Obesity-induced insulin resistance is a risk factor for diabetes and cardiovascular disease. To identify new targets for insulin-sensitizing therapies, better understanding of the currently elusive mechanisms behind obesity-induced insulin resistance is needed. Cell senescence is a stable form of cell cycle arrest characterized by several hallmarks, including mitochondrial dysfunction, DNA damage, and senescence-associated secretory phenotype. While cell senescence can exert beneficial effects in human health and disease, it plays a causative role in the pathogenesis of obesity and associated vascular complications. However, the mechanisms underlying endothelial senescence in obesity and how it impacts obesity-induced insulin resistance remain poorly understood.

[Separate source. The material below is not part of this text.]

Genes (744): AAR2 ABCG2 ABHD14A ABHD8 ACAP1 ACBD3 ACSS2 ADAMTS10 ADCY3 ADGRB2 ADGRL4 ADORA2A AFMID AGPAT2 AGTRAP AHNAK AK3 AKNA AKR1B10 ALKBH4 ANGPT1 ANGPTL4 ANKRD24 ANKRD26 ANKRD50 ANP32A ANXA2 AOAH APLP2 APPL2 ARAP3 ARHGAP4 ARHGEF2 ARHGEF4 ARHGEF5 ARID4B ARL15 ARL2BP ARL4C ARL4D ARL5A ARL6IP1 ARRB2 ARSB AS3MT ASB1 ASRGL1 ATG4D ATG5 ATP10A ATP11B ATP2A3 ATP2B1 ATP8B2 ATP8B4 ATRX ATXN7 AXIN1 AZI2 B3GAT3 B3GNT7 B4GALT5 B4GALT7 BAIAP3 BAMBI BBIP1 BCL2L1 BCL2L11 BLM BRD3 BTBD19 C1QL3 CAB39 CAD CAMK2B CAMK2G CAMK2N1 CAP1 CAPN1 CAPN2 CAPN3 CBARP CBX5 CC2D1A CCAR2 CCDC32 CCL3 CCL5 CCND2 CCND3 CCR2 CCR5 CD151 CD160 CD244 CD84 CDC42EP3 CDCA7L CDK12 CDK16 CDK2AP1 CELF1 CEMIP2 CENPO CETN2 CHD7 CHL1 CHPF CHRNE CHST11 CHSY1 CHTF8 CISD3 CITED4 CLIC5 CLIP3 CLIP4 CLN3 CLNK CLSTN1 CMA1 CMKLR1 CMYA5 CNOT12 CNOT3 CNRIP1 COL8A2 CORO7 CPNE7 CRIM1 CRKL CRTC3 CRYZL1 CSF2 CSNK1D CSNK2A1 CST7 CTDSP1 CTSD CTSW CUEDC1 CYP17A1 DAB2IP DAPK2 DCAF5 DCUN1D3 DDX11 DDX43 DEF6 DENND1C DENND2B DGAT1 DGKH DGKZ DHRS3 DIPK1B DNAAF5 DNAH11 DNAJA4 DNAJC1 DNMT1 DNMT3B DOCK2 DOCK9 DOK2 DSP DUSP5 EEF2K EFHD2 EFNB1 EGLN1 EIF4E3 ELF2 ELK3 ELK4 ELMO2 ELOVL6 ELOVL7 EMID1 ENC1 ENPP1 EOMES EPHA1 ERRFI1 ESR1 ETS1 EXOC4 EYA1 EYA2 FAM184A FAM193A FAM53B FAM81A FANCF FARP1 FASLG FBXL2 FBXL8 FBXO27 FBXO28 FBXO30 FBXW8 FCER1G FCHO1 FER FHL2 FKBP10 FLI1 FLOT2 FOSL2 FOXJ2 FOXO3 FRYL FXYD5 FYN FZD5 G0S2 GAB3 GABBR1 GALNT2 GALNT3 GAS7 GATA3 GATAD2A GBP7 GEM GFI1 GFOD1 GIMAP4 GIMAP5 GIMAP6 GIMAP7 GNPDA2 GOLM1 GP1BB GPATCH8 GPC1 GPR160 GPR25 GPRIN3 GPSM1 GPX4 GPX8 GRAMD1B GRAMD1C GRAMD4 GRINA GSAP GSE1 GSK3B GSTM1 GTF2IRD2 GYG1 GZMA GZMB GZMM H1-4 H2AZ1 H4C1 H6PD HADH HASPIN HCST HDHD5 HECTD3 HGSNAT HHAT HIP1 HIVEP3 HMGXB4 HOPX HS3ST3B1 HSD11B1 HSPA13 HTATIP2 IDE IFFO2 IFITM10 IFNG IFT57 IGF2R IGSF5 IKZF3 IL12RB1 IL18R1 IL18RAP IL1RAP IL2RB ING5 IRF2BPL ITGA2 ITGA4 ITGAL ITGAM ITGB1 ITIH5 ITPKB ITPR2 JADE2 JAK1 JAK3 JAKMIP1 KATNB1 KCMF1 KCNAB2 KCNJ8 KCTD11 KCTD15 KDM5B KHSRP KIF13B KIF1B KIF1C KIF21B KIFC3 KLF10 KLF12 KLF7 KLHDC2 KLHL25 KLHL28 KLHL30 KLHL4 KLHL8 KLRC1 KLRC2 KLRD1 KLRG1 KLRK1 KRT86 KSR1 LASP1 LAX1 LCMT1 LDAF1 LDLRAP1 LGALSL LIME1 LIMK1 LLGL2 LMNA LPIN1 LRRC61 LRRC70 LRRC75A LRRC8C LRRFIP1 LRRFIP2 LRRK1 LSM14B LTA4H LTBP3 LTN1 LUZP1 LZTS1 MAF MAG MAGED2 MAGEH1 MAMDC2 MAP3K2 MAP4K4 MAPKBP1 MAPRE2 MARK2 MBD5 MBP MCAM MCF2L MCU MEF2A METRNL MFGE8 MFHAS1 MFSD6 MGAT5 MIDN MIMS2 MLKL MLLT3 MLLT6 MMD MON1B MOSMO MPHOSPH9 MS4A15 MSI2 MTFMT MTMR12 MUC1 MVB12B MXD1 MXD4 MYH9 MYO6 N4BP1 NAB2 NANS NBEA NBEAL2 NCALD NCK1 NCR1 NDNF NDRG1 NFATC1 NFE2 NFIL3 NFKBIA NHERF1 NIBAN2 NIPAL3 NKG7 NR1I4 NR2C2 NR2F6 NR4A2 NRARP NRGN NRIP1 NSMF NUDT4 NUP210 NUP50 OPLAH OS9 OSBPL3 OSBPL5 OSBPL7 OSM PACS1 PADI2 PAIP2B PALD1 PAM PAQR7 PARD6G PARM1 PBX3 PBXIP1 PCMTD1 PCNP PDAP1 PDCD4 PDCD6IP PDE2A PDGFB PDPR PEA15 PEAR1 PFKP PGLYRP1 PGLYRP2 PHACTR3 PHETA2 PHF1 PHF21A PHLDA1 PIAS3 PIK3R1 PIK3R5 PIP4K2B PIP4P2 PITPNC1 PITPNM1 PKP2 PKP4 PLA2G4B PLAAT3 PLD1 PLD3 PLEC PLEKHF1 PLEKHG5 PLEKHH3 PLOD2 PLSCR1 PLSCR4 PNISR POFUT4 POGK POLK POLR2A POR POU6F1 PPM1B PPM1J PPP1R12A PPP1R18 PPP1R3B PPP2R5C PPP3CC PRDM1 PREX1 PRF1 PRKAB1 PRKACB PRKCH PRKX PRRC2B PRSS2 PSD4 PSMB3 PTGER4 PTPN12 PTPN18 PTPN21 PTPN4 PTPN9 PTTG1IP PXN PYCARD QPRT RAB19 RAB27A RAB27B RAB37 RAB3D RAD54L2 RALGAPA2 RAP1GAP2 RAP2A RAP2B RAPH1 RASA1 RASGEF1A RASGRP1 RASL12 RBL2 RBMS2 RBPMS REC8 RFC2 RGS16 RGS3 RHOC RHOQ RIN3 RINL RIOK1 RIPOR1 RNASEH2C RNF11 RNF128 RNF157 RNF166 RNF169 RNF43 RORA RPRD2 RTTN RUNX1 RUNX3 RXRA S100A10 S100A13 S1PR2 S1PR5 SAMD10 SCAF8 SCAMP3 SCFD2 SCYL1 SDF4 SEC22C SECISBP2L SELENBP1 SELENON SELENOP SELL SELPLG SEMA4A SENP7 SEPHS2 SEPTIN11 SEPTIN4 SERPINB9 SETD5 SFXN3 SH2D2A SH2D3C SH3D19 SIK3 SIKE1 SIN3A SIRT2 SKAP1 SLC20A1 SLC25A14 SLC25A24 SLC25A30 SLC25A33 SLC27A4 SLC2A1 SLC2A9 SLC30A1 SLC35D2 SLC36A1 SLC38A2 SLC39A4 SMAD3 SMARCA2 SMARCC2 SMARCD3 SMC5 SMOX SMURF2 SNAP47 SNTB2 SNU13 SNX33 SNX6 SOAT2 SOCS3 SORD SP4 SPATA13 SPN SPO11 SPPL2B SPPL3 SPRY2 SPRYD3 SPTBN1 SRP19 SRRM1 SS18 SSBP2 SSBP3 SSH1 ST3GAL6 STAG1 STARD10 STAT4 STEAP3 STIM1 STK10 STK39 STX11 STXBP5 STYK1 SULF2 SYNE3 SYTL2 SYTL3 TAB2 TAFA3 TANC1 TBC1D20 TBC1D22B TBC1D2B TBC1D9B TBX21 TECPR1 TES TEX9 TGFB3 TGFBRAP1 THTPA TJP1 TJP2 TLE3 TLR4 TM6SF1 TM6SF2 TMEM120A TMEM127 TMEM164 TMEM181 TMEM234 TMEM37 TMEM39B TMSB15A TMTC1 TMTC4 TNFAIP3 TNFRSF18 TNFRSF1B TNFRSF9 TNFSF12 TNFSF13 TNFSF14 TNK2 TNNI1 TOR4A TOX TPM1 TRIM13 TRIOBP TRIP4 TRPM4 TSC22D4 TSGA10 TSHZ3 TSPAN5 TSPO TTC28 TTC39B TTC39C TTLL1 TTLL5 TUBB6 TULP4 TYK2 UBALD2 UBASH3B UBE2H UGCG UNC13D UPF1 URGCP USP3 USP30 USP48 VEGFA VEGFC VEZF1 VOPP1 VPS26B VPS37B VWA8 WASF2 WBP1L WDTC1 WIPF1 WLS WSCD2 WWP1 XCL1 XDH XRN2 YES1 YPEL1 ZAP70 ZBED6 ZBTB16 ZBTB20 ZCCHC18 ZDHHC18 ZFPM1 ZFTRAF1 ZNF496 ZNRF3 ZYX
Column: 12864_2015_2012_MOESM2_ESM.xlsx-NK_SIG_mean_2x-Unnamed_1

Genes (387): ABCG2 ABHD14A ACAP1 ACBD3 ACSS2 ADAMTS10 ADGRL4 AFMID AKR1B10 ANGPT1 ANKRD24 ANXA2 AOAH ARAP3 ARHGEF4 ARHGEF5 ARID4B ARL4D ARSB AS3MT ASB1 ATG4D ATP10A ATP11B ATRX ATXN7 BAIAP3 BAMBI BCL2L1 BCL2L11 C1QL3 CAMK2B CAMK2G CAMK2N1 CAPN2 CAPN3 CCL5 CCND2 CCR2 CD151 CD160 CD84 CDC42EP3 CDCA7L CDK2AP1 CHD7 CHL1 CHRNE CHST11 CHSY1 CHTF8 CISD3 CITED4 CLIP3 CLIP4 CMA1 CMKLR1 CNRIP1 COL8A2 CPNE7 CRIM1 CSF2 CSNK2A1 CST7 CTDSP1 CTSD CTSW CUEDC1 CYP17A1 DAB2IP DAPK2 DCAF5 DDX43 DENND2B DGAT1 DGKH DIPK1B DNAJC1 DNMT1 DOK2 DSP EFNB1 ELOVL7 EMID1 ENC1 ENPP1 EOMES EPHA1 ESR1 EYA2 FAM184A FAM53B FAM81A FARP1 FASLG FBXO28 FCHO1 FER FHL2 FKBP10 FOSL2 FOXO3 FZD5 G0S2 GAB3 GALNT2 GATA3 GATAD2A GBP7 GEM GFI1 GIMAP7 GOLM1 GP1BB GPC1 GPR25 GPRIN3 GPSM1 GPX8 GRAMD1B GRAMD1C GSTM1 GTF2IRD2 GZMA GZMB H1-4 H4C1 H6PD HASPIN HGSNAT HHAT HIP1 HMGXB4 HOPX IFITM10 IFNG IFT57 IGF2R IGSF5 IL12RB1 IL18R1 IL18RAP IL2RB ING5 ITGA2 ITGA4 ITIH5 JADE2 JAK1 KATNB1 KCNAB2 KCNJ8 KCTD11 KCTD15 KDM5B KHSRP KIF13B KIFC3 KLF10 KLF12 KLHDC2 KLHL30 KLHL4 KLRC1 KLRC2 KLRD1 KLRG1 KLRK1 KRT86 LDAF1 LDLRAP1 LIMK1 LLGL2 LMNA LPIN1 LRRC70 LRRC75A LRRFIP1 LRRFIP2 LRRK1 LTBP3 MAF MAG MAGED2 MAGEH1 MAMDC2 MAP3K2 MARK2 MCAM MCF2L MCU MFGE8 MFSD6 MGAT5 MIDN MIMS2 MLKL MMD MPHOSPH9 MS4A15 MUC1 MXD1 MXD4 MYO6 NANS NBEA NBEAL2 NCALD NCR1 NDNF NDRG1 NFATC1 NIBAN2 NKG7 NR1I4 NR4A2 NRARP NRGN NRIP1 NSMF NUDT4 OPLAH OSBPL3 OSBPL5 OSM PACS1 PALD1 PAM PARM1 PARP4 PDCD6IP PDE2A PDGFB PEAR1 PFKP PHACTR3 PHETA2 PHLDA1 PIAS3 PIK3R1 PITPNC1 PITPNM1 PKP2 PKP4 PLD1 PLEC PLEKHF1 PLEKHH3 PLSCR4 PNISR POGK POLR2A PPM1B PPM1J PPP1R12A PPP1R3B PPP2R5C PPP3CC PRDM1 PRF1 PRKACB PRRC2B PRSS2 PSD4 PTPN12 RAB27A RAB27B RAB37 RAP1GAP2 RAP2B RAPH1 RASA1 RASGEF1A RASL12 RBPMS REC8 RGS16 RGS3 RHOC RNASEH2C RNF166 RNF43 RORA RUNX1 RUNX3 S1PR5 SCAF8 SCFD2 SCYL1 SDF4 SELENBP1 SELENON SEPHS2 SEPTIN4 SERPINB9 SFXN3 SH2D2A SH2D3C SH3D19 SIK3 SIKE1 SIN3A SIRT2 SLC25A33 SLC2A1 SLC2A9 SLC38A2 SLC39A4 SMAD3 SMARCC2 SMARCD3 SMC5 SMOX SNX33 SNX6 SOAT2 SOCS3 SORD SP4 SPATA13 SPN SPRY2 SPTBN1 SS18 SSH1 ST3GAL6 STAG1 STARD10 STK39 STX11 STXBP5 STYK1 SYNE3 SYTL2 SYTL3 TAFA3 TBC1D2B TBX21 TGFB3 THTPA TJP1 TJP2 TM6SF1 TM6SF2 TMEM234 TMEM37 TMSB15A TMTC1 TNFRSF18 TNFRSF9 TNFSF12 TNFSF13 TNK2 TNNI1 TOX TRIM13 TRIP4 TSGA10 TSHZ3 TSPAN5 TTC39B TTC39C TTLL1 TUBB6 TULP4 UBALD2 UGCG UPF1 URGCP USP30 USP48 VEGFA VEGFC VPS37B VWA8 WBP1L WDTC1 WLS WSCD2 WWP1 XCL1 XDH YPEL1 ZBED6 ZBTB16 ZFPM1 ZYX
Column: 12864_2015_2012_MOESM2_ESM.xlsx-NK_SIG_minPair_mean_2x-Unnamed_1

Long non-coding RNAs (lncRNAs) are a subgroup of non-protein coding RNA transcripts that regulate gene expression in a range of signaling pathways, and changes in their expression and function contribute to the pathogenesis of human diseases. To identify lncRNAs that regulate obesity-associated endothelial senescence, transcriptome analysis of mouse vascular endothelium revealed that maternally expressed gene 3 (Meg3) is a top differentially expressed lncRNA upon metabolic stress. Meg3 knockdown causes endothelial senescence in vitro and in obese mice, which is associated with impaired mitochondrial homeostasis and function, and an increase in mitochondrial superoxide. In obese mice, Meg3 knockdown impairs hepatic insulin signaling and induces systemic glucose and insulin intolerance. This preliminary work also identified matrin-3 as a new binding partner of Meg3. Matrin-3 is a DNA- and RNA-binding protein linked to the development of neurodegenerative disorder in humans, a disease closely associated with cardiovascular disease. Matrin-3 knockdown induces oxidative stress and endothelial senescence in vitro. The expression of either Meg3 or matrin-3 positively correlates with the expression of cyclin-dependent kinase inhibitor p16 (an in vivo marker of senescence) in human liver specimens. These observations led to the central hypothesis that endothelial cell senescence contributes to obesity-induced insulin resistance, which is controlled by Meg3 and matrin-3 through the regulation of mitochondrial function.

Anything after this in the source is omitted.